* WHAT NEEDS TO BE DONE
Scan the records below for the line with "FOS, GRIN1, MAPK3, PRKACB, STAT3, STX1B, TLR4, VEGFA" and the line with "STX1B, TLR4, VAMP1, VEGFA". Repeat those two lines and every line between them exactly, and nothing else.

-- -- --

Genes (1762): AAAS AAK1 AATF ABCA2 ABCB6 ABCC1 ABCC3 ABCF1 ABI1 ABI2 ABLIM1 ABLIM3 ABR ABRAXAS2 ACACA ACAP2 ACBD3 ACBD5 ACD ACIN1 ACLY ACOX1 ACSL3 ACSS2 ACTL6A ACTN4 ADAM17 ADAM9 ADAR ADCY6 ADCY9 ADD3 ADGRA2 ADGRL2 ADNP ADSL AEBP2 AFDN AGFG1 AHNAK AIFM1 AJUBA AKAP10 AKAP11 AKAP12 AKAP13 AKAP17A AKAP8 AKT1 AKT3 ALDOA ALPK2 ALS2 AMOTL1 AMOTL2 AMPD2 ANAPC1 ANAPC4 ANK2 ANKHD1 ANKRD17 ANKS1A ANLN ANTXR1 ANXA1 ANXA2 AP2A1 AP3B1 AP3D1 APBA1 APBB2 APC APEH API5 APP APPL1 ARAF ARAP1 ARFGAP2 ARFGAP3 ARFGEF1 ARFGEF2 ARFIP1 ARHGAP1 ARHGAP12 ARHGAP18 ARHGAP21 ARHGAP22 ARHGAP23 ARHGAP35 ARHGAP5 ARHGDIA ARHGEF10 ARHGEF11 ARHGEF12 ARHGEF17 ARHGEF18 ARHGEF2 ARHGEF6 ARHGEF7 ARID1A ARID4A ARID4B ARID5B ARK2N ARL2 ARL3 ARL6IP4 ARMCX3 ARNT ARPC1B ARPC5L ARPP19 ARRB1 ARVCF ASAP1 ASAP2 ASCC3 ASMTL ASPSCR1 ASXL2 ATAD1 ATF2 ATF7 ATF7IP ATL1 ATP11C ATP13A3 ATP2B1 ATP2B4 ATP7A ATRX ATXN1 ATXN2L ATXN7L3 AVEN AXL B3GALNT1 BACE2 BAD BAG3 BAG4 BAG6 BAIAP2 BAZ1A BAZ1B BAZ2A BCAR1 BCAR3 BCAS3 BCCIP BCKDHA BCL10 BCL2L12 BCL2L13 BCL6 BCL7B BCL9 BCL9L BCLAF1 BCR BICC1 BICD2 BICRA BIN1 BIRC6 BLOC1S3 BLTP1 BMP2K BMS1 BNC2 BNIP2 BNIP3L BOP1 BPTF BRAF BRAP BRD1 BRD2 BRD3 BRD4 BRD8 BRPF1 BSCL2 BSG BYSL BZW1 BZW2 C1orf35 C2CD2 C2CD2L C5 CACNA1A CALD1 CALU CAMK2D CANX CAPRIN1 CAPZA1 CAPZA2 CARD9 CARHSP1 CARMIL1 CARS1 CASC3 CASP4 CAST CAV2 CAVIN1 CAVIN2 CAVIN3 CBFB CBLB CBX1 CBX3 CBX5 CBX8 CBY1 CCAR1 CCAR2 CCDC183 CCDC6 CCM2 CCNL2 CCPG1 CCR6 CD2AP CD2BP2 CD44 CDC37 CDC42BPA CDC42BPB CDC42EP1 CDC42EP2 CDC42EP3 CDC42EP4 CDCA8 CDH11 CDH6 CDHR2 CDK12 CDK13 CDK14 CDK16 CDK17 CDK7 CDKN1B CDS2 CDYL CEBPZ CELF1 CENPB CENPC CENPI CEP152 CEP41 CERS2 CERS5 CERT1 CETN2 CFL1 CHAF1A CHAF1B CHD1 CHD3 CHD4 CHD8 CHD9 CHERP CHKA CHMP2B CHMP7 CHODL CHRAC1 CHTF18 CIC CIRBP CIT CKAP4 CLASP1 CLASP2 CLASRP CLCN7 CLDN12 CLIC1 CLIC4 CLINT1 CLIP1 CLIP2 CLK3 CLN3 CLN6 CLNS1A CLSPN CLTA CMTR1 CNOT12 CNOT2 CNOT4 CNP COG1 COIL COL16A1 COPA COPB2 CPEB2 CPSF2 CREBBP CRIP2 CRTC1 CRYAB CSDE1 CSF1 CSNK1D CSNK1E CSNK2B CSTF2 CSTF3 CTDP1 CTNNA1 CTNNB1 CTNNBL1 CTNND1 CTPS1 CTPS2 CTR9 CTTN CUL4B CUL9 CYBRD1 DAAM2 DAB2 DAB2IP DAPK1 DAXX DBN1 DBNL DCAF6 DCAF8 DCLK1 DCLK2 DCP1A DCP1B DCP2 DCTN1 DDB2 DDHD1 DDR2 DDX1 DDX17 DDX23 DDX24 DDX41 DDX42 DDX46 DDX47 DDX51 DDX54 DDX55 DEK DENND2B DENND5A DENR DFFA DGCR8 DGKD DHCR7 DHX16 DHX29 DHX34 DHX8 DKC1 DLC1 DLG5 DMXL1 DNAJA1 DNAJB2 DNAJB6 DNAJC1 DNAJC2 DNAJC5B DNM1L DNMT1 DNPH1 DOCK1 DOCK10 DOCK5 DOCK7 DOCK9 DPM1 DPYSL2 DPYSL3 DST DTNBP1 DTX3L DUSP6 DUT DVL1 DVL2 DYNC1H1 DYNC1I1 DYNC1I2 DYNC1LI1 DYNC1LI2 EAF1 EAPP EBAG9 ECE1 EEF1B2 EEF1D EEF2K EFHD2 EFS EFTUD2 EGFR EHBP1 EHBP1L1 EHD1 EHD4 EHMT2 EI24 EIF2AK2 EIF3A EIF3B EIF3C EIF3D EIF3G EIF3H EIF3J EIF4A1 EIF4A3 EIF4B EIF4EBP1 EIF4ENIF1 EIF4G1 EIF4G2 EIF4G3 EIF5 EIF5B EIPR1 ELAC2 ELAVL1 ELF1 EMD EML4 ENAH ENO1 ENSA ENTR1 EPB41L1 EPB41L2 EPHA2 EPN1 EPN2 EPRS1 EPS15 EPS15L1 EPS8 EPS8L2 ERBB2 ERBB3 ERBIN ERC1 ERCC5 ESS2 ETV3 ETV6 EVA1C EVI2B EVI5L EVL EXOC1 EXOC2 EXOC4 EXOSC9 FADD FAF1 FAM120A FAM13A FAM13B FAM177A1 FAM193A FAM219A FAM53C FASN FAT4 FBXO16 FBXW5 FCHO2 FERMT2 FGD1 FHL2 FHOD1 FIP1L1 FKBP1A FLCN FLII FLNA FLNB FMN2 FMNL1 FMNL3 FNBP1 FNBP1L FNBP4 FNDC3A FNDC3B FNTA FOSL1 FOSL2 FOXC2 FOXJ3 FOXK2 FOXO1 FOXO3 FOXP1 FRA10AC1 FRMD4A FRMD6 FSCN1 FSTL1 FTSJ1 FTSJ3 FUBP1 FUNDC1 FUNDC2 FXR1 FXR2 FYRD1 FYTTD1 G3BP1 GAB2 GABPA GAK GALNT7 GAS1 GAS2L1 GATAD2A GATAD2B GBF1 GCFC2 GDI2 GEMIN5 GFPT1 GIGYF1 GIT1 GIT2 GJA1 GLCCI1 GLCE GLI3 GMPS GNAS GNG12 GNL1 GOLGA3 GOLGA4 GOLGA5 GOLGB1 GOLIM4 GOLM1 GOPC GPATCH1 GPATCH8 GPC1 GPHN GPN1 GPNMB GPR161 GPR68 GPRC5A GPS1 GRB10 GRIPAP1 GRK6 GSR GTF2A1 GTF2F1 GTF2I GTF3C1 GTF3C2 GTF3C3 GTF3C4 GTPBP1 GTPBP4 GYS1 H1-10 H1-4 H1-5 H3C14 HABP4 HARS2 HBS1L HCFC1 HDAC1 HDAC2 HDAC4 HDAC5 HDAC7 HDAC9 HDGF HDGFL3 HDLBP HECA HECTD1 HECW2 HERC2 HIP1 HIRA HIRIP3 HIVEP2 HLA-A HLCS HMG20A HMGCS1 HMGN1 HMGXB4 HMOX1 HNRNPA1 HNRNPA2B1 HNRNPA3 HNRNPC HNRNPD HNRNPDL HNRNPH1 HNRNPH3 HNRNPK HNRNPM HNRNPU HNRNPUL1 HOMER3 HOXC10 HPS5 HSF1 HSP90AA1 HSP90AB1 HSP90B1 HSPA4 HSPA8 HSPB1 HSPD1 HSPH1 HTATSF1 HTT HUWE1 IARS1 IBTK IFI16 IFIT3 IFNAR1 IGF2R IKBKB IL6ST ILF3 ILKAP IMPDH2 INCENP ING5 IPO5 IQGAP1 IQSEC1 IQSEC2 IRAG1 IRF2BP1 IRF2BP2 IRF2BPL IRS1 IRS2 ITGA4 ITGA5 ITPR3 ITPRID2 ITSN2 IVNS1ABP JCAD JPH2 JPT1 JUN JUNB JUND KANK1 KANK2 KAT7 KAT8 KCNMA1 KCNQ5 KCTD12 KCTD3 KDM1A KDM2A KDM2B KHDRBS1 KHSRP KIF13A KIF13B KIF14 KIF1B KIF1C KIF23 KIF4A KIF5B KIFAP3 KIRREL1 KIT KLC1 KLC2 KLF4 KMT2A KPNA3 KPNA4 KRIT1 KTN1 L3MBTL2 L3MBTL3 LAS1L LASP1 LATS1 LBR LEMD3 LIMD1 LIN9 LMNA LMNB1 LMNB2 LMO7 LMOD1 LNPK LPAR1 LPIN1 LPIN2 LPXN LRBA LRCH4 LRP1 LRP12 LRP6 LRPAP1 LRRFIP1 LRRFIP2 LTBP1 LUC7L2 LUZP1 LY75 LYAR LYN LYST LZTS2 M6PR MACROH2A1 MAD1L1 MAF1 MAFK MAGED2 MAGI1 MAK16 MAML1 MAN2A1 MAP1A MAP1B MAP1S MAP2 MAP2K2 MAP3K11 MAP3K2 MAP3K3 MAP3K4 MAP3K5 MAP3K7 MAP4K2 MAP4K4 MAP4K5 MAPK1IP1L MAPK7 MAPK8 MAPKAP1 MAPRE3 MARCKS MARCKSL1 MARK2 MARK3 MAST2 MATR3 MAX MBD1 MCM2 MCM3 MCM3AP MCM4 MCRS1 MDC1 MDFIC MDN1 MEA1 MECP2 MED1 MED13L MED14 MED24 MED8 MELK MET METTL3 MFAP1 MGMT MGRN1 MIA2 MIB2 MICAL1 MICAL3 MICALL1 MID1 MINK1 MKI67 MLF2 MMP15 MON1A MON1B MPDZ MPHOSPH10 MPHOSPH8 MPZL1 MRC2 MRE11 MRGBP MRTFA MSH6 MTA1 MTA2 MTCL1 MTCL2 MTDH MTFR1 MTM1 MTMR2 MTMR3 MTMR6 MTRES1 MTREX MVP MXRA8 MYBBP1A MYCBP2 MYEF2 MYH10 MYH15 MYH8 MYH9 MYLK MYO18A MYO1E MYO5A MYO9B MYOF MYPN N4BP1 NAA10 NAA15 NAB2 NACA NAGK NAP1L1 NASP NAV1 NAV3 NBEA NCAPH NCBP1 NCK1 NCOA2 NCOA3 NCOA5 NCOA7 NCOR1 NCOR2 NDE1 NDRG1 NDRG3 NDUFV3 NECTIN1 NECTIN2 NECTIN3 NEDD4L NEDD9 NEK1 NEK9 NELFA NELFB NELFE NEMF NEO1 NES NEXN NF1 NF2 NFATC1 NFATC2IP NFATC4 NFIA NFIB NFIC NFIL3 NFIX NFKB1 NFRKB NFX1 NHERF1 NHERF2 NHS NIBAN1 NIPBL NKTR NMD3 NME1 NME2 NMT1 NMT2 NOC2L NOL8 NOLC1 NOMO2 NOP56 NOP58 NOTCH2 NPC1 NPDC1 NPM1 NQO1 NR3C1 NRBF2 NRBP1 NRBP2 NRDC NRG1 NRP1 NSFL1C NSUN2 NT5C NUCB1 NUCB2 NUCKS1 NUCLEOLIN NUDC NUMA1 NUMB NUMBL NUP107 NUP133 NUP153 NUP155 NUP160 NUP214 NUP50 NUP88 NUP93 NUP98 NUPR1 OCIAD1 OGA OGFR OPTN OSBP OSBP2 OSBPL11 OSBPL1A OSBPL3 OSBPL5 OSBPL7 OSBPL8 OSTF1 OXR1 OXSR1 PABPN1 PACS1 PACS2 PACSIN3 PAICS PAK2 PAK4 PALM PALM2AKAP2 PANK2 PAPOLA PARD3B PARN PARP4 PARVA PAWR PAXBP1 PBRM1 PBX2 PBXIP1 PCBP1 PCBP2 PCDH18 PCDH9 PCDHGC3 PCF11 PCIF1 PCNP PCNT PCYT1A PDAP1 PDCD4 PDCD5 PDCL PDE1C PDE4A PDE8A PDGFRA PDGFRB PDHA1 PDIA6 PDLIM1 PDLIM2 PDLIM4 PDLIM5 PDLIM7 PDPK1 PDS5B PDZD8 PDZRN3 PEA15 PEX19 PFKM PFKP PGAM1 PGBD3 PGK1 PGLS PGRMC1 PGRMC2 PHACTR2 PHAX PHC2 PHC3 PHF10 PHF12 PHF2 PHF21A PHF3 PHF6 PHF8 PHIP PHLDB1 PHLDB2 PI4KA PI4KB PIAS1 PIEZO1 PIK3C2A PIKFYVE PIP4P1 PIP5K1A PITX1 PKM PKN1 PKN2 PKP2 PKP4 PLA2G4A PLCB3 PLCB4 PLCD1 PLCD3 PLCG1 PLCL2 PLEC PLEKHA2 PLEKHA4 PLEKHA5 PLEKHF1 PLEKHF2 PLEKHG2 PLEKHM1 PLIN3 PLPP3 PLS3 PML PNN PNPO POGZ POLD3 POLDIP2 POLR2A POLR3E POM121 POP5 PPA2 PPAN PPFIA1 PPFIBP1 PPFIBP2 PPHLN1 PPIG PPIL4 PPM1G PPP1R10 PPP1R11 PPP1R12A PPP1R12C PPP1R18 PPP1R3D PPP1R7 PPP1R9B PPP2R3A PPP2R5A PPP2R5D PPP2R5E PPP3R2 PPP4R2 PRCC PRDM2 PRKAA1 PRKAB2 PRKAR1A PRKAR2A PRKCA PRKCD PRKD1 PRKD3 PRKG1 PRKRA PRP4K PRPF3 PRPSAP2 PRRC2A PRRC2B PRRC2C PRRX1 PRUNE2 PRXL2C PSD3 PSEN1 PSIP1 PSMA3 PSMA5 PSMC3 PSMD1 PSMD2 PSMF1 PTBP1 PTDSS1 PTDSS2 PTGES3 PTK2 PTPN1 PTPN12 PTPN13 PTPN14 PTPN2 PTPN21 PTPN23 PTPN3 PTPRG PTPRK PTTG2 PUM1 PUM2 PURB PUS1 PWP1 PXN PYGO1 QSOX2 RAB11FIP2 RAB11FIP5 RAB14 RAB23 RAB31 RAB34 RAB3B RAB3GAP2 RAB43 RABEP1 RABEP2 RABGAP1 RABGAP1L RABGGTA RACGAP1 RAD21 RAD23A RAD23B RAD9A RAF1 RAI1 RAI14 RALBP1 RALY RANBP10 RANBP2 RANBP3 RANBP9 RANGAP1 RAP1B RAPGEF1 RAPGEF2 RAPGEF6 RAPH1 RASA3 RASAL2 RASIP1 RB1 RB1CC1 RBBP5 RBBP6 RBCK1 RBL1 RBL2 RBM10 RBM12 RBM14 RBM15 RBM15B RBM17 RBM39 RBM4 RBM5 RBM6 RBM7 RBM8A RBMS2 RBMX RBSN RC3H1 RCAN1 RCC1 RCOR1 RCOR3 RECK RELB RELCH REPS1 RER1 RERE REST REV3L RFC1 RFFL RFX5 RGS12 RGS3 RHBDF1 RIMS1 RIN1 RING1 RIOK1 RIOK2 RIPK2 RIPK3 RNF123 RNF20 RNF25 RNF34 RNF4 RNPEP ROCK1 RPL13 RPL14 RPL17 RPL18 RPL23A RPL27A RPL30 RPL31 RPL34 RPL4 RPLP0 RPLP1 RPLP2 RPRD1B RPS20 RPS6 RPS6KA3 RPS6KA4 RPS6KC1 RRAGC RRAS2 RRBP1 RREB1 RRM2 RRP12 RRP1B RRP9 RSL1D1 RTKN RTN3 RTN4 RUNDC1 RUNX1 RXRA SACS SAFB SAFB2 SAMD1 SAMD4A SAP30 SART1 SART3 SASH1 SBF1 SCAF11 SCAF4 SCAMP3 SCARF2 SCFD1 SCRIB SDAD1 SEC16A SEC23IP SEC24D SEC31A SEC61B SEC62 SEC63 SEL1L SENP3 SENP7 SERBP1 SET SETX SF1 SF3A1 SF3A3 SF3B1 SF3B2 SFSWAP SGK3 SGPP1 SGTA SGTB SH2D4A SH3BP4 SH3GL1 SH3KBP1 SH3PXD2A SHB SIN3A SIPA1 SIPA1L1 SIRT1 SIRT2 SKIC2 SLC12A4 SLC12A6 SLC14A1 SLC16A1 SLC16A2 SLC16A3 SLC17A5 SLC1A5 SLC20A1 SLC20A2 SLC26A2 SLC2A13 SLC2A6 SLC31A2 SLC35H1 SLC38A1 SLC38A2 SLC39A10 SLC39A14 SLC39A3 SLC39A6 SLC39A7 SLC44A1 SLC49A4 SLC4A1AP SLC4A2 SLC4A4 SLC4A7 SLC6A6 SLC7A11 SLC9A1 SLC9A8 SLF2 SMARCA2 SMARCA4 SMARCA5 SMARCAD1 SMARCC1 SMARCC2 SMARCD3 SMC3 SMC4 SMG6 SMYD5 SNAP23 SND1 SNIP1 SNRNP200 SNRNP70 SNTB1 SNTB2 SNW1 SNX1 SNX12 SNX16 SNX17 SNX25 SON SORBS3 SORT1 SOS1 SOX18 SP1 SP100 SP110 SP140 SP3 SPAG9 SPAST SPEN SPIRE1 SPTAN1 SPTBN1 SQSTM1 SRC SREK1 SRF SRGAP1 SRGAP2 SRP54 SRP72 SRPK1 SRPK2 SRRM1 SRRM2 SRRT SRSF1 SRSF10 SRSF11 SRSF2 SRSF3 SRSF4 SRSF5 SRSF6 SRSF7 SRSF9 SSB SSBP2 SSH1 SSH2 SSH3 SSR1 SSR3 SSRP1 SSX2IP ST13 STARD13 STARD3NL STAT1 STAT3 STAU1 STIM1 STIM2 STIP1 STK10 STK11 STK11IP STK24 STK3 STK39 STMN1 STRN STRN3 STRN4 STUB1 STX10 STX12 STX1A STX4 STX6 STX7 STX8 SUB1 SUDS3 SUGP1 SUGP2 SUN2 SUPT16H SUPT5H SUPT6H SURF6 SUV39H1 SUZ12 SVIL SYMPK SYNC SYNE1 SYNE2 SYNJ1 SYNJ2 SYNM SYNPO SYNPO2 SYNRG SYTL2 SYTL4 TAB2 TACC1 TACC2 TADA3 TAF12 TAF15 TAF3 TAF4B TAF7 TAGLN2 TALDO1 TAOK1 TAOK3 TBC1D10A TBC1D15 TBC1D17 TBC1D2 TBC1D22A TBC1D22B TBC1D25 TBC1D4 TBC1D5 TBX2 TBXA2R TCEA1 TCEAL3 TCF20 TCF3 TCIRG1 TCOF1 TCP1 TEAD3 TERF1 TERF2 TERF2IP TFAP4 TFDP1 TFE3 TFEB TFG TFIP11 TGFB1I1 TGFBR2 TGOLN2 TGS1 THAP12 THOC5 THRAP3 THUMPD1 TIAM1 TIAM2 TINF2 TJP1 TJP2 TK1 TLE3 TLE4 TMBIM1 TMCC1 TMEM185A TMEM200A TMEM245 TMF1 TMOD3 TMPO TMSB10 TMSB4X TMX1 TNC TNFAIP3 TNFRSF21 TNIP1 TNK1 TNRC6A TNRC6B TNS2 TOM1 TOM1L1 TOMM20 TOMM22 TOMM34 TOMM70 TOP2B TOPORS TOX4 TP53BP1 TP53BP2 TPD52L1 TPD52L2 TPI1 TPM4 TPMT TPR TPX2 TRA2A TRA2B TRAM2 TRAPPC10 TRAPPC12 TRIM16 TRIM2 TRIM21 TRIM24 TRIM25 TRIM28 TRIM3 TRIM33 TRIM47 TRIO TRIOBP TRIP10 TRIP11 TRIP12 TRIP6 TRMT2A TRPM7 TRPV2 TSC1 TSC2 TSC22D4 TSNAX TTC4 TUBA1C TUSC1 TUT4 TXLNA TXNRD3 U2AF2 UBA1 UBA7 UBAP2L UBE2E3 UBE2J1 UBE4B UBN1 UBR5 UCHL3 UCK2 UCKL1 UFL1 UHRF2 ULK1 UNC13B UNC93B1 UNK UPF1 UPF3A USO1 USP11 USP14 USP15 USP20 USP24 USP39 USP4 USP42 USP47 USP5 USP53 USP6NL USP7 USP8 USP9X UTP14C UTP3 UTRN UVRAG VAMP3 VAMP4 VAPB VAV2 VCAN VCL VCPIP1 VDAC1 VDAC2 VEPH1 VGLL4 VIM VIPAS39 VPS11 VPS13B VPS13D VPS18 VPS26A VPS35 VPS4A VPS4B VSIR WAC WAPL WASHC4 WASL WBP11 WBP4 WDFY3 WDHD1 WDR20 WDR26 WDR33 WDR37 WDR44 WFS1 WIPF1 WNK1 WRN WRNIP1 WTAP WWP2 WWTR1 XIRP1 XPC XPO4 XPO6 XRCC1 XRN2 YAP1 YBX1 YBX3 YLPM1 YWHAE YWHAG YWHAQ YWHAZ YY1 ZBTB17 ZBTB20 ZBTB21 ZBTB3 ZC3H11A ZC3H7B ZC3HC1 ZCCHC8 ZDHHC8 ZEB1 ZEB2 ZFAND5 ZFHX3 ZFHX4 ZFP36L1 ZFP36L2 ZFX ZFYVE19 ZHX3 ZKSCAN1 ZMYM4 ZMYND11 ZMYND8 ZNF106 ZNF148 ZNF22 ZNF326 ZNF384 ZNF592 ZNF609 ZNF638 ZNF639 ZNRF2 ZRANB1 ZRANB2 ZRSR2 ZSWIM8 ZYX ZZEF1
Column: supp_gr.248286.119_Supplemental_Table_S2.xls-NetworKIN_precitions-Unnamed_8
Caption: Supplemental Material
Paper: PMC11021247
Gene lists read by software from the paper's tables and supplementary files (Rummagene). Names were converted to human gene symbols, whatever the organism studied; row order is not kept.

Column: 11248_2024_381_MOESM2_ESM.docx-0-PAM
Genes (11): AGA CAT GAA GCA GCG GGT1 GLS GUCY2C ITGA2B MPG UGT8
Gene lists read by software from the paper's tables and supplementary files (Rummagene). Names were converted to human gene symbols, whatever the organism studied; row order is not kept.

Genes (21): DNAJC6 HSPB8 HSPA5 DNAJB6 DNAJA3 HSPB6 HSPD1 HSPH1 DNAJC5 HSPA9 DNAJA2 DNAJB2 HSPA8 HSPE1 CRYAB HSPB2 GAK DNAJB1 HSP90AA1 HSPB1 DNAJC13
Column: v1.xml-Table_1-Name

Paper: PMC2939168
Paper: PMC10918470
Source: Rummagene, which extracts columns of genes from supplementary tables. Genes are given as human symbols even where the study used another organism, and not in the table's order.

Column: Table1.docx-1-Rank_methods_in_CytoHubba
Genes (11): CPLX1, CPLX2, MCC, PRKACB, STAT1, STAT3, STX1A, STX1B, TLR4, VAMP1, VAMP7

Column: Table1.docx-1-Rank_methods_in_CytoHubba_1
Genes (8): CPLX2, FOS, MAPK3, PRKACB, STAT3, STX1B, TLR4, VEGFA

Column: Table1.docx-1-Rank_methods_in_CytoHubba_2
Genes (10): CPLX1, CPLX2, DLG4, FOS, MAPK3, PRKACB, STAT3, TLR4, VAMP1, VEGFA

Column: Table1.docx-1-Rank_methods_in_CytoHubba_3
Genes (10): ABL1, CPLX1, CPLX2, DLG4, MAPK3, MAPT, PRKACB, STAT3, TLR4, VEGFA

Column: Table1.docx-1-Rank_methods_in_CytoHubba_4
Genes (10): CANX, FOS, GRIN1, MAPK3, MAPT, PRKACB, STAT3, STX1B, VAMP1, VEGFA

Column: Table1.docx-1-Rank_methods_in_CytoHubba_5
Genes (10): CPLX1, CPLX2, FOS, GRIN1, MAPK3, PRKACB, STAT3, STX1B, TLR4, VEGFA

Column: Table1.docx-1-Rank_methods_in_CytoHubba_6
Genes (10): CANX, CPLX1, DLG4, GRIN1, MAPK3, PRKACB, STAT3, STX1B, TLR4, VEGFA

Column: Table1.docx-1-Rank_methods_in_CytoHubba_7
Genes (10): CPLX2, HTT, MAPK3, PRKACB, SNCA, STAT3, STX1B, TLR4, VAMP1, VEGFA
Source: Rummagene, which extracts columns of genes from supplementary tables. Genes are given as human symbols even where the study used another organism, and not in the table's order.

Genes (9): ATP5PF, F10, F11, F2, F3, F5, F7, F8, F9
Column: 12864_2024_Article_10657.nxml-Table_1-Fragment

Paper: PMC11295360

-- -- --

* ANSWER TO THE PROBLEM
Genes (10): CPLX1, CPLX2, FOS, GRIN1, MAPK3, PRKACB, STAT3, STX1B, TLR4, VEGFA

Column: Table1.docx-1-Rank_methods_in_CytoHubba_6
Genes (10): CANX, CPLX1, DLG4, GRIN1, MAPK3, PRKACB, STAT3, STX1B, TLR4, VEGFA

Column: Table1.docx-1-Rank_methods_in_CytoHubba_7
Genes (10): CPLX2, HTT, MAPK3, PRKACB, SNCA, STAT3, STX1B, TLR4, VAMP1, VEGFA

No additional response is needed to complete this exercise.